Mixed Holiday Payor Family
Womb to World Photography

Tara Payor * Puerto Rican and Spanish

Austin Payor * Polish and Yugoslavian

Kids: Harlow, 5, and Hendrix, 2
City: Tampa, Florida

I lived in Puerto Rico until I was 7, and we'd have a huge Nochebuena party. My husband is an emergency-room physician, and he sometimes works on Christmas Eve, so we keep it low-key. I make a few Puerto Rican dishes—lechón and arroz con gandules for dinner and a coconut pudding known as tembleque for dessert—and take the kids to see the neighborhood lights.

On Christmas Day, my husband makes the same jam-filled Polish cookies (kocie oczka) with our kids that he made with his Polish grandmother, Henrietta, who was a mother figure to him. She gave him the handwritten recipe before she died, so it's important for him to keep that special tradition going. We have Polish Christmas decorations that she passed down, and my husband puts them around the house as a way of remembering her.

Our daughter likes to spin the globes we have at home and gets excited when we locate Tampa, Puerto Rico, and Poland.

05 of 05

Looking forward

Mixed Holiday Constantinou Family
Courtesy of the Constantinou family

Farid Ali * Colombian and Palestinian

George Constantinou * Greek Cypriot and Costa Rican

Kids: Gustavo and Milena, 6
City: South Orange, New Jersey

We invite our Latino friends over on Christmas Eve for rice and beans, empanadas, tamales, and natilla (cinnamon pudding), and we play Latin Christmas songs. That night, we put the Nativity scene, or pesebre, under the tree and hide Baby Jesus somewhere in the house for the kids to find. The winner gets a small gift. Then we Skype with relatives in Colombia and Cyprus.

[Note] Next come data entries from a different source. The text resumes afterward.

Organism: Thauera linaloolentis 47Lol = DSM 12138. Proteins placed by automatic annotation (unreviewed entries).

Sub-pathway: L-histidine from 5-phospho-alpha-D-ribose 1-diphosphate
Step 1 of 9: ATP phosphoribosyltransferase (EC 2.4.2.17). Genes: hisG (C666_07235, N6Y4W9)
  1-(5-phospho-beta-D-ribosyl)-ATP + diphosphate = 5-phospho-alpha-D-ribose 1-diphosphate + ATP [RHEA:18473]
Step 2 of 9: phosphoribosyl-ATP diphosphatase (EC 3.6.1.31). Genes: hisE (C666_07275, N6ZAN3)
  1-(5-phospho-beta-D-ribosyl)-ATP + H2O = 1-(5-phospho-beta-D-ribosyl)-5'-AMP + diphosphate + H(+) [RHEA:22828]
Step 3 of 9: phosphoribosyl-AMP cyclohydrolase (EC 3.5.4.19); phosphoribosyl-ATP diphosphatase (EC 3.6.1.31). Genes: hisI (C666_07270, N6Z475), hisI (C666_02170, N6Z6Q4)
  1-(5-phospho-beta-D-ribosyl)-5'-AMP + H2O = 1-(5-phospho-beta-D-ribosyl)-5-[(5-phospho-beta-D-ribosylamino)methylideneamino]imidazole-4-carboxamide [RHEA:20049]
  1-(5-phospho-beta-D-ribosyl)-ATP + H2O = 1-(5-phospho-beta-D-ribosyl)-5'-AMP + diphosphate + H(+) [RHEA:22828]
Step 4 of 9: 1-(5-phosphoribosyl)-5-[(5-phosphoribosylamino)methylideneamino]imidazole-4-carboxamide isomerase (EC 5.3.1.16). Genes: hisA (C666_07260, N6Y4X5)
  1-(5-phospho-beta-D-ribosyl)-5-[(5-phospho-beta-D-ribosylamino)methylideneamino]imidazole-4-carboxamide = 5-[(5-phospho-1-deoxy-D-ribulos-1-ylimino)methylamino]-1-(5-phospho-beta-D-ribosyl)imidazole-4-carboxamide [RHEA:15469]
Step 5 of 9: imidazole glycerol-phosphate synthase (EC 4.3.2.10). Genes: hisF (C666_07265, N6Z3R2)
  5-[(5-phospho-1-deoxy-D-ribulos-1-ylimino)methylamino]-1-(5-phospho-beta-D-ribosyl)imidazole-4-carboxamide + L-glutamine = D-erythro-1-(imidazol-4-yl)glycerol 3-phosphate + 5-amino-1-(5-phospho-beta-D-ribosyl)imidazole-4-carboxamide + L-glutamate + H(+) [RHEA:24793]
Step 5 of 9: imidazole glycerol-phosphate synthase (EC 4.3.2.10); glutaminase (EC 3.5.1.2). Genes: hisH (C666_07255, N6YCJ3)
  5-[(5-phospho-1-deoxy-D-ribulos-1-ylimino)methylamino]-1-(5-phospho-beta-D-ribosyl)imidazole-4-carboxamide + L-glutamine = D-erythro-1-(imidazol-4-yl)glycerol 3-phosphate + 5-amino-1-(5-phospho-beta-D-ribosyl)imidazole-4-carboxamide + L-glutamate + H(+) [RHEA:24793]
  L-glutamine + H2O = L-glutamate + NH4(+) [RHEA:15889]
Step 6 of 9: imidazoleglycerol-phosphate dehydratase (EC 4.2.1.19). Genes: hisB (C666_07250, N6ZAM6)
  D-erythro-1-(imidazol-4-yl)glycerol 3-phosphate = 3-(imidazol-4-yl)-2-oxopropyl phosphate + H2O [RHEA:11040]
Step 7 of 9: histidinol-phosphate transaminase (EC 2.6.1.9). Genes: hisC (C666_07245, N6Z471), hisC (C666_02735, N6ZD76)
  L-histidinol phosphate + 2-oxoglutarate = 3-(imidazol-4-yl)-2-oxopropyl phosphate + L-glutamate [RHEA:23744]
Step 9 of 9: histidinol dehydrogenase (EC 1.1.1.23). Genes: hisD (C666_07240, N6Z3Q7)
  L-histidinol + 2 NAD(+) + H2O = L-histidine + 2 NADH + 3 H(+) [RHEA:20641]

Not placed at a step:
Other members. Genes: hisZ (C666_14935, N6Y293)

Pathway: L-histidine biosynthesis (amino-acid biosynthesis) in Thauera linaloolentis 47Lol = DSM 12138.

During Greek New Year's, on December 31, we go to a party at a church hall. There is always tons of Greek food like souvlaki, baklava, lamb meatballs, lemon potatoes, spinach pie, and sugar cookies. Many people dress up in traditional Greek outfits (colorful vests, white skirts, white tights), gather in a circle, and dance a jig arm-in-arm—that's the Kalamatianos. The twins are young, so they just watch and clap.

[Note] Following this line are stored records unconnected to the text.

Organism: Desulfurella multipotens. Proteins placed by automatic annotation (unreviewed entries).

Sub-pathway: L-histidine from 5-phospho-alpha-D-ribose 1-diphosphate
Step 1 of 9: ATP phosphoribosyltransferase (EC 2.4.2.17). Genes: hisG (SAMN05660835_01407, A0A1G6PLK3)
  1-(5-phospho-beta-D-ribosyl)-ATP + diphosphate = 5-phospho-alpha-D-ribose 1-diphosphate + ATP [RHEA:18473]
Step 3 of 9: phosphoribosyl-AMP cyclohydrolase (EC 3.5.4.19); phosphoribosyl-ATP diphosphatase (EC 3.6.1.31). Genes: hisI (SAMN05660835_00092, A0A1G6HRY3)
  1-(5-phospho-beta-D-ribosyl)-5'-AMP + H2O = 1-(5-phospho-beta-D-ribosyl)-5-[(5-phospho-beta-D-ribosylamino)methylideneamino]imidazole-4-carboxamide [RHEA:20049]
  1-(5-phospho-beta-D-ribosyl)-ATP + H2O = 1-(5-phospho-beta-D-ribosyl)-5'-AMP + diphosphate + H(+) [RHEA:22828]
Step 4 of 9: 1-(5-phosphoribosyl)-5-[(5-phosphoribosylamino)methylideneamino]imidazole-4-carboxamide isomerase (EC 5.3.1.16). Genes: hisA (SAMN05660835_01623, A0A1G6QND2)
  1-(5-phospho-beta-D-ribosyl)-5-[(5-phospho-beta-D-ribosylamino)methylideneamino]imidazole-4-carboxamide = 5-[(5-phospho-1-deoxy-D-ribulos-1-ylimino)methylamino]-1-(5-phospho-beta-D-ribosyl)imidazole-4-carboxamide [RHEA:15469]
Step 5 of 9: imidazole glycerol-phosphate synthase (EC 4.3.2.10). Genes: hisF (SAMN05660835_01625, A0A1G6QP97)
  5-[(5-phospho-1-deoxy-D-ribulos-1-ylimino)methylamino]-1-(5-phospho-beta-D-ribosyl)imidazole-4-carboxamide + L-glutamine = D-erythro-1-(imidazol-4-yl)glycerol 3-phosphate + 5-amino-1-(5-phospho-beta-D-ribosyl)imidazole-4-carboxamide + L-glutamate + H(+) [RHEA:24793]
Step 5 of 9: imidazole glycerol-phosphate synthase (EC 4.3.2.10); glutaminase (EC 3.5.1.2). Genes: hisH (SAMN05660835_01622, A0A1G6QPU2)
  5-[(5-phospho-1-deoxy-D-ribulos-1-ylimino)methylamino]-1-(5-phospho-beta-D-ribosyl)imidazole-4-carboxamide + L-glutamine = D-erythro-1-(imidazol-4-yl)glycerol 3-phosphate + 5-amino-1-(5-phospho-beta-D-ribosyl)imidazole-4-carboxamide + L-glutamate + H(+) [RHEA:24793]
  L-glutamine + H2O = L-glutamate + NH4(+) [RHEA:15889]
Step 6 of 9: imidazoleglycerol-phosphate dehydratase (EC 4.2.1.19). Genes: hisB (SAMN05660835_00308, A0A1G6ITW2)
  D-erythro-1-(imidazol-4-yl)glycerol 3-phosphate = 3-(imidazol-4-yl)-2-oxopropyl phosphate + H2O [RHEA:11040]
Step 7 of 9: histidinol-phosphate transaminase (EC 2.6.1.9). Genes: hisC (SAMN05660835_00717, A0A1G6KXH8)
  L-histidinol phosphate + 2-oxoglutarate = 3-(imidazol-4-yl)-2-oxopropyl phosphate + L-glutamate [RHEA:23744]

Pathway: L-histidine biosynthesis (amino-acid biosynthesis) in Desulfurella multipotens.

That evening, we follow another Latin tradition called "burning the effigy." We create a scarecrow doll out of random items—sticks, Styrofoam, leaves, Legos, buttons, straw, etc. Once the doll is made, we stand around the fireplace and talk about the sad parts of the last year—friends who have gotten hurt, people we've lost, moving to a new place and saying goodbye—and then we throw the scarecrow into the fire. It's a way of letting go of the past, looking toward the future, and making room for new experiences and new relationships. We hope that as our kids get older, they'll continue these celebrations and travel to our home countries, knowing there's love for them there.